Ontario Hydro's latest Business Plan, the 1997 Corporate Budget and 1997-1999 Business Plan, will make over $1.2 billion in capital expenditures in 1997. This is up over $200 million from expenditures in 1996.

Unfortunately, the utility is not indicating its expectations for costs beyond 1999, which doesn't make it possible for us to compare the dispersed technologies against further capital commitments to existing generation. Since the decision to invest in Hydro's existing generation, primarily refurbishment of its nuclear stations, directly impacts on the implementation of the more cost effective dispersed options, there is a real need for a thorough incremental cost analysis, comparing the implementation of replacement facilities against the refurbishment plan Hydro has embarked upon.

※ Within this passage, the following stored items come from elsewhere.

# multiple sclerosis

Organism: Mus musculus
Source: Rat Genome Database disease ontology annotations
Evidence codes: IAGP association of genotype and phenotype; IEP expression pattern; IMP mutant phenotype; ISO sequence orthology

A demyelinating disease that involves damage to the fatty myelin sheaths around the axons of the brain and spinal cord resulting in demyelination and scarring.

Genes annotated directly (167):
- H2-Ab1 (histocompatibility 2, class II antigen A, beta 1): ISO from CTD | susceptibility, ISO from OMIM; ISO PMID:20463743; ISO PMID:21741664; 1 more
- Nefh: severity, ISO PMID:16764346
- Hsp90ab1: ISO PMID:14688203
- Apoc2: ISO PMID:10335523
- Cd46: ISO PMID:21177319
- Nefl: ISO PMID:33317883 | disease progression, ISO PMID:31383792
- Lrrc8c: ISO from CTD PMID:31068361
- Rgma: ISO PMID:20072140
- Vhl: ISO from CTD PMID:31068361
- Irf8: ISO from CTD PMID:19525953
- Kif1b: ISO from CTD PMID:18997785 | susceptibility, ISO PMID:18997785
- Nlrp3: ISO from CTD PMID:25458313
- Fas: ISO PMID:8879222 | susceptibility, ISO PMID:12098516
- Gstt1: ISO PMID:23932298
- Stat4: ISO from CTD PMID:24076602
- Agt: ISO PMID:17715340
- Cd40: ISO from CTD PMID:19525955 | susceptibility, ISO PMID:20190274; ISO PMID:20634952
- Nedd9: ISO from CTD PMID:31068361
- Clec16a: ISO from CTD PMID:18946483; ISO PMID:21653641
- Vcam1: ISO from CTD PMID:20175758
- Cmah: ISO from CTD PMID:31068361
- Sele: ISO from CTD PMID:20175758
- Cd28: ISO PMID:14975605
- Tlr4: ISO PMID:18644848
- Vdr (vitamin D (1,25-dihydroxyvitamin D3) receptor): ISO from GAD PMID:15118671; ISO from CTD PMID:25853421; ISO PMID:26540116 | susceptibility, ISO PMID:21664963; ISO PMID:25685788
- Ccr3: ISO PMID:21427490
- Cldn11 (claudin 11): ISO from CTD PMID:25911099
- Hdac1: ISO PMID:20037577
- Ccl7: ISO PMID:12127674; ISO PMID:9655469
- Il1b (interleukin 1 beta): ISO from CTD PMID:15210533 | severity, ISO PMID:10025794
- Xbp1: ISO from CTD PMID:30661753
- Cblb: ISO from CTD PMID:20453840
- Plec: ISO from ClinVar PMID:28492532
- Ciita: ISO PMID:21653641 | susceptibility, ISO PMID:15821736
- Il6: ISO PMID:24155968 | severity, ISO PMID:23202972 | treatment, ISO PMID:26285213
- Mog (myelin oligodendrocyte glycoprotein): ISO PMID:17142321
- Sh2d2a: ISO PMID:11528519 | susceptibility, ISO PMID:18554728
- Gabra3: ISO PMID:9561979
- Bdnf: onset, ISO PMID:20656764
- Cnr1: ISO from CTD PMID:12876144
- Dst: ISO from ClinVar PMID:25741868
- Nectin2: ISO from CTD PMID:16738668 | severity, ISO PMID:16738668
- Il1rn: ISO from CTD PMID:25458313
- Cyp27b1 (cytochrome P450, family 27, subfamily b, polypeptide 1): ISO from ClinVar PMID:20926527
- mt-Atp6: ISO PMID:17619138; ISO PMID:18708297
- Pomc: ISO from CTD PMID:2843795
- Adipoq: ISO PMID:20714168
- Il2ra: ISO from CTD PMID:17660530; ISO PMID:19125193
- Hspa8: ISO PMID:16303141
- Shh: ISO PMID:18991353
- Ccl1: ISO PMID:19865101
- Lrch1: IAGP from MouseDO
- Psmb9 (proteasome (prosome, macropain) subunit, beta type 9 (large multifunctional peptidase 2)): ISO PMID:20174631
- Mcam: ISO from CTD PMID:23595028
- Cd24a: ISO PMID:14657362
- Fasl (Fas ligand): ISO PMID:11438180; ISO from CTD PMID:31068361
- Il12a: ISO from CTD PMID:24076602
- Icam1: ISO from CTD PMID:20175758
- Klhl6: ISO from CTD PMID:31068361
- Phactr2: ISO PMID:20546594
- Mphosph9: susceptibility, ISO PMID:19879194
- Il13: ISO PMID:22031307 | severity, ISO PMID:21677024
- H2-Aa: susceptibility, ISO PMID:21741664
- Casp1 (caspase 1): ISO from CTD PMID:25458313
- Polg: ISO PMID:20837861
- Grm8 (glutamate receptor, metabotropic 8): ISO PMID:15589052
- Il4: onset, ISO PMID:9184650
- Gstp1: disease progression, ISO PMID:10680782
- H2-Ea: ISO PMID:10527398; ISO from CTD PMID:17660530; ISO PMID:19834503
- Traf1: ISO from CTD PMID:31068361
- Fcgr4: disease progression, ISO PMID:18155780
- Tnfaip3: ISO from CTD PMID:24076602
- Edn1: ISO PMID:12646761
- Nr1h3: ISO from ClinVar PMID:27253448
- Slc11a1: ISO from CTD PMID:16597321; ISO PMID:18973068
- Il7r: ISO from CTD PMID:17660530
- Ifng: ISO from CTD PMID:23517930 | susceptibility, ISO PMID:9818947
- Zfp267: ISO from CTD PMID:31068361
- H2-Eb1 (histocompatibility 2, class II antigen E beta): ISO from ClinVar PMID:25741868; ISO from CTD PMID:25911099 | onset, ISO PMID:20580995 | susceptibility, ISO from OMIM; ISO PMID:20207784; ISO PMID:21440682; 2 more
- Kcnj10: ISO from CTD PMID:24070676
- Kif5a: susceptibility, ISO PMID:20508602
- Tnf: IAGP from MouseDO; ISO PMID:8887999 | disease progression, ISO PMID:8964914
- Jag1: ISO PMID:16934875 | disease progression, ISO PMID:20805994
- Apoe (apolipoprotein E): ISO from CTD PMID:15048896; ISO from GAD PMID:15118671
- Prnp: ISO from CTD PMID:31068361
- Ctsh: IEP PMID:17086443
- Il4ra: ISO PMID:14712310
- Rnf19a: ISO from CTD PMID:31068361
- Dusp28: ISO from CTD PMID:31068361
- Apoa1: ISO PMID:20350318
- Aim2: ISO from CTD PMID:31068361
- Cxcl15: ISO PMID:20138139
- Ager: susceptibility, ISO PMID:21511691
- Tyk2: ISO from CTD PMID:19525955
- Ern1: ISO from CTD PMID:30661753
- A2m: ISO PMID:11498265
- mt-Nd2: ISO PMID:18708297
- Ptprc: ISO PMID:11101853
- Ccl20 (C-C motif chemokine ligand 20): ISO from CTD PMID:31068361
- Ndufs2: ISO PMID:18682780
- Prf1: IAGP from MouseDO; IMP PMID:19680139; ISO PMID:20921521; 1 more
- P2rx7: ISO from CTD PMID:17728465
- Gli1: ISO PMID:18991353
- Ccl5: ISO PMID:11091283
- Cacna1b (calcium channel, voltage-dependent, N type, alpha 1B subunit): ISO PMID:11353727
- Nabp1: ISO from CTD PMID:31068361
- mt-Nd1: ISO PMID:18566918
- Mmp9 (matrix metallopeptidase 9): ISO PMID:20471697; ISO PMID:23401127 | susceptibility, ISO PMID:19628284
- Cd86: susceptibility, ISO PMID:26531698
- Il10: ISO from CTD PMID:23517930
- Gstm5: disease progression, ISO PMID:10680782
- mt-Atp8: ISO PMID:17619138
- Ccl2: ISO PMID:19865101
- Cmpk2: ISO PMID:20136355
- Ngfr: ISO PMID:11829348
- B4galt5 (UDP-Gal:betaGlcNAc beta 1,4-galactosyltransferase, polypeptide 5): ISO PMID:25216636
- Jarid2: ISO from CTD PMID:31068361
- Nono: ISO PMID:29100048
- Cst3: IEP PMID:17086443; ISO PMID:12589965
- Il21r: ISO PMID:20072140; ISO PMID:21281812
- Ccl12: ISO PMID:19865101
- Cd96: ISO from CTD PMID:31068361
- Tnfsf9: ISO PMID:16970683
- Cdk17: ISO from CTD PMID:31068361
- Klk6: IEP PMID:11802715
- Ctsb: IEP PMID:17086443; ISO PMID:11134381
- Cav1: ISO PMID:19828204
- Spp1: ISO PMID:11721059; ISO PMID:15885319
- Atp1a3: ISO from ClinVar PMID:25741868
- Ctsl: IEP PMID:17086443
- Grn: ISO PMID:21613335
- Tnfrsf1a: ISO from ClinVar PMID:11443543; ISO from CTD PMID:19525953; ISO PMID:22801493 | susceptibility, ISO from OMIM
- Irf5: ISO PMID:25392335 | susceptibility, ISO PMID:20861862
- Sox2: ISO PMID:26290228
- Tnfsf14: ISO from CTD PMID:24076602
- Il17a: ISO PMID:21455110; ISO from CTD PMID:23517930
- Il7: ISO from CTD PMID:17660816
- Mag: ISO PMID:2419505
- Cntf: onset, ISO PMID:11890844
- Mmp12: susceptibility, ISO PMID:19628284
- Cd44: ISO from CTD PMID:31068361
- Ache: ISO PMID:2953866
- Rbpj: ISO from CTD PMID:25853421
- Ccr5: ISO PMID:12111306; ISO PMID:12451219
- Bche: ISO from CTD PMID:20122907
- Rhoa (ras homolog family member A): ISO PMID:17983427
- Sys1: ISO from CTD PMID:31068361
- Pla2g7: ISO PMID:22246459
- H6pd (hexose-6-phosphate dehydrogenase (glucose 1-dehydrogenase)): ISO PMID:19935835
- Prkn: ISO PMID:19716418
- Gstm3: disease progression, ISO PMID:10680782
- Ctla4: ISO PMID:10082437; ISO PMID:19740340
- Bcl2l2: ISO PMID:24270187
- Acan: ISO PMID:11764092
- Igf2 (insulin-like growth factor 2): ISO PMID:10417663
- B4galt6: ISO PMID:25216636
- Ifnb1: ISO from CTD PMID:10520943 | treatment, ISO PMID:15389896
- Gstm1: disease progression, ISO PMID:10680782 | onset, ISO PMID:23932298 | susceptibility, ISO PMID:17437619
- Gc: ISO PMID:18807170; ISO PMID:19324981; ISO from CTD PMID:25590278 | susceptibility, ISO PMID:12137326
- Mbp: ISO PMID:1691612
- Il23r: ISO PMID:18368064
- Notch4: ISO PMID:21654846
- Col1a1: ISO PMID:20456365
- Tap2: ISO PMID:7928442 | susceptibility, ISO PMID:7759306
- Cd6: ISO from CTD PMID:19525953
- Cnp: ISO PMID:18676363; ISO PMID:19473295
- Pnmt: ISO PMID:11958827

Genes annotated directly: ISO from ClinVar (4):
Rnf217, Pdcd1, Lamb1, Lama5

Shown not to apply (14):
- Cfh (complement component factor h): no association, ISO PMID:21618592
- Ciita : no association, ISO PMID:16426246
- Ctla4 : no association, ISO PMID:17942509
- Gc : no association, ISO PMID:12044990
- Gstt1 : no association, ISO PMID:10680782
- Il23r : no association, ISO PMID:24547735
- Kif1b : no association, ISO PMID:20502484
- Mmp9 : no association, ISO PMID:10713364
- Nectin2 : no association, ISO PMID:17376543
- Ptpn22 (protein tyrosine phosphatase, non-receptor type 22 (lymphoid)): no association, ISO PMID:15934099
- Slc11a1 : no association, ISO PMID:15584484
- Tap2 : no association, ISO PMID:7797617
- Tnf : no association, ISO PMID:9270614
- Vdr : no association, ISO PMID:27049563

Further genes annotated to more specific terms (21):
Cd80 Cd36 Cspg4 Klc1 S100b Adamts14 Chi3l1 Havcr1 Nod2 Ctss Mmp19 Chit1 Ackr3 Chia1 Cd274 Igfbp3 Timp1 Apoa4 Nog Aqp4 Serpine1

Identifier: DOID:2377
Synonyms: acute fulminating multiple sclerosis; disseminated sclerosis; generalized multiple sclerosis; insular sclerosis; MS; MS (Multiple Sclerosis)
Parent terms: is a Demyelinating Autoimmune Diseases, CNS
Child terms with annotated genes: primary progressive multiple sclerosis (11); relapsing-remitting multiple sclerosis (25); Opticospinal Multiple Sclerosis (1)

In addition, the secondary studies we have depended on for this investigation are now approximately four years old. In order to keep the consideration of generation options current, a thorough survey of manufacturing, installation and operating costs for each of the technologies is warranted. The scope of this study did not include time or budget for surveying upwards of fifty manufacturers, and a minimum hundred different end use profiles that are necessary to ensure that results are not biased by random projects, good or bad, that fall out of the core technology cost profile. In order to further this work, IPPSO should conduct a rigorous survey of more current technology information.

When compared on a consistent basis, the dispersed technologies all show advantages against the central generation options in Ontario.